Dog bite prevention is a necessity in today's world. Dogs are everywhere, and some are friendlier than others. However, it is important to understand that any dog is capable of biting, regardless of breed or size. Even the nicest dog can snap or bite when injured or afraid.
All children and adults should learn how to keep themselves safe around dogs. Most importantly, dog owners must be responsible for their dogs. Fortunately, dog bites can be prevented if the proper measures are taken; responsible dog ownership and education of the public are the keys to keeping everyone safe.
Why Do Dogs Bite?
Most often dogs bite people when they feel threatened in some way. It's a natural instinct that is still present in domesticated dogs, which is why it's important for everyone who interacts with dogs to understand what may provoke this aggressive behavior.
- Dogs may bite in defense of themselves, their territory, or a member of their pack. Mother dogs will fiercely protect their puppies as well.

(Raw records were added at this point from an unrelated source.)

- UNE12: is active in, IBA | located in, IDA PMID:34904673; IEA; ISM
- DUO1: is active in, IBA | located in, IDA PMID:15694308; IEA; ISM
- AUG3: located in, IDA PMID:14505352; ISM
- PRORP3: located in, IDA PMID:20473316; IEA
- RIN13: located in, IDA PMID:32446355; IEA; ISM
- OMT1: located in, HDA PMID:15610358; IDA PMID:32354877; IEA
- AT1G65070: located in, HDA PMID:14617066; ISM
- XCP1: located in, HDA PMID:14617066
- AT1G72860: located in, IDA PMID:33924478
- AT3G48510: located in, IDA PMID:31159296
- AT1G63770 (Peptidase M1 family protein): located in, HDA PMID:28887381; ISM
- ILA: located in, HDA PMID:28887381; ISM
- GORK: located in, HDA PMID:14617066; ISM
- WRKY74 (WRKY DNA-binding protein 74): is active in, IBA | located in, IC PMID:10785665; IEA; ISM
- HAG2: located in, IDA PMID:17877703; IEA; ISM
- AT3G49020: located in, HDA PMID:14617066; ISM
- AT4G00990 (Transcription factor jumonji (jmjC) domain-containing protein): located in, IDA PMID:28650521; IDA PMID:34197643; IEA; ISM
- AT1G64680: located in, HDA PMID:28887381
- AT1G76880: located in, EXP PMID:29439132; IDA PMID:35038740; IEA; ISM
- BZIP34: is active in, IBA | located in, IDA PMID:17719007; IEA; ISM
- Hsp70-2: located in, IDA PMID:21418353; EXP PMID:28004282; IEA
- LHCB6: located in, HDA PMID:28887381
- CRT1: is active in, IBA | located in, IDA PMID:22555433; IDA PMID:23250427; IEA; ISM
- iqd21: located in, EXP PMID:28115582; IEA; ISM
- AT-HSFB2B: is active in, IBA | located in, IDA PMID:38870009; IEA; ISM
- AT2G27720: located in, HDA PMID:14617066
- AT3G03445: located in, IDA PMID:35693169
- AT1G49590: located in, EXP PMID:23524848; EXP PMID:25684655; IEA; ISM
- ICR1: is active in, IBA | located in, IDA PMID:19825600; IEA
- BEE1: is active in, IBA | located in, IDA PMID:23763263; IEA; ISM
- AT2G13150: is active in, IBA | located in, IDA PMID:25093810; IEA; ISM
- MYB14: located in, IDA PMID:24415840; IEA; ISM
- PYL4: is active in, IBA | located in, EXP PMID:25465408; ISS; IEA
- EMB3113: located in, HDA PMID:14617066
- BSH: is active in, IBA | located in, IDA PMID:10325430; IPI PMID:36471048; IEA; ISM
- PIP5K9 (phosphatidyl inositol monophosphate 5 kinase): located in, IDA PMID:17220200; IEA
- SAE2: located in, IDA PMID:23482370; IEA; ISM
- LOG3: is active in, IBA | located in, IDA PMID:19837870; IEA
- MBD8: located in, IDA PMID:14605234; IEA; ISM
- AT1G78170: located in, IDA PMID:36012319; IDA PMID:39838097; ISM
- HAM1: is active in, IBA | located in, IDA PMID:17877703; IEA; ISM
- AT1G67580: is active in, IDA PMID:34999895; IBA | located in, IDA PMID:25948280; IEA; ISM
GO term: costamere
Species: Mus musculus
Database: Gene Ontology annotations
Description: Regular periodic sub membranous arrays of vinculin in skeletal and cardiac muscle cells, these arrays link Z-discs to the sarcolemma and are associated with links to extracellular matrix.
Identifier: GO:0043034
Parent terms: is a cellular anatomical structure; part of myofibril
Aspect: cellular component
Evidence codes: IBA biological aspect of ancestor; IDA direct assay; IEA electronic annotation; ISO sequence orthology; ISS sequence or structural similarity; TAS traceable author statement

Genes annotated directly (20):
- Actg1 (actin, gamma, cytoplasmic 1): located in, TAS PMID:15194427
- Ahnak (AHNAK nucleoprotein): located in, IDA (part of skeletal muscle tissue) PMID:20833135
- Ahnak2 (AHNAK nucleoprotein 2): located in, IDA (part of skeletal muscle tissue) PMID:20833135
- Ank2 (ankyrin 2, brain): located in, IDA (part of cell of skeletal muscle) PMID:16292983
- Ank3 (ankyrin 3, epithelial): located in, ISO
- Cmya5 (cardiomyopathy associated 5): located in, IDA (part of cardiac muscle cell; part of heart) PMID:16407236; IDA (part of hindlimb musculature) PMID:18252718
- Dag1 (dystroglycan 1): located in, ISO; IEA
- Dmd (dystrophin, muscular dystrophy): located in, IEA; ISO
- Fxr1 (FMR1 autosomal homolog 1): located in, IDA (part of cell of skeletal muscle) PMID:15128702
- Homer1 (homer scaffolding protein 1): located in, IDA PMID:18268005
- Ilk (integrin linked kinase): located in, ISO
- Krt19 (keratin 19): located in, IEA; ISO
- Krt8 (keratin 8): located in, ISO
- Pgm5 (phosphoglucomutase 5): located in, IEA; ISO
- Sdc4 (syndecan 4): located in, ISO; IEA
- Smpx (small muscle protein, X-linked): is active in, IBA | located in, IDA (part of cell of skeletal muscle; part of soleus) PMID:11381084
- Svil (supervillin): located in, IDA PMID:12711699; IEA; ISO
- Synm (synemin, intermediate filament protein): is active in, IBA | located in, ISS; IEA; ISO
- Trpc1 (transient receptor potential cation channel, subfamily C, member 1): located in, IDA PMID:18268005
- Vcl (vinculin): located in, IDA (part of cell of skeletal muscle) PMID:15128702; ISO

- Startling a dog, such as waking one up or a child suddenly approaching from behind, can provoke a dog bite.
- Running away from a dog, even if it's during play, can provoke them to bite. They may think it's part of the fun at first, but even that can turn to aggression quickly.
- Dogs who are in a fearful situation may bite whoever approaches them. This may be something as severe as being abused or abandoned by the side of the road, or it may be something you perceive as ordinary, such as a loud noise.
- Injury and illness are a common reason as well. If a dog is not feeling well, they may not even want to be approached or touched their favorite people.
How to Stop Dog Bites
As a dog owner, you must take responsibility for training your dog and keeping them under control at all times. You are responsible for your dog's behavior and are the first line of defense in preventing dog bites. It's important to do whatever you can to keep your dog from biting, and these tips can help:
- At the very least, put your dog through basic training. Continue to keep up with a training program throughout your dog's life to reinforce the lessons you've taught them.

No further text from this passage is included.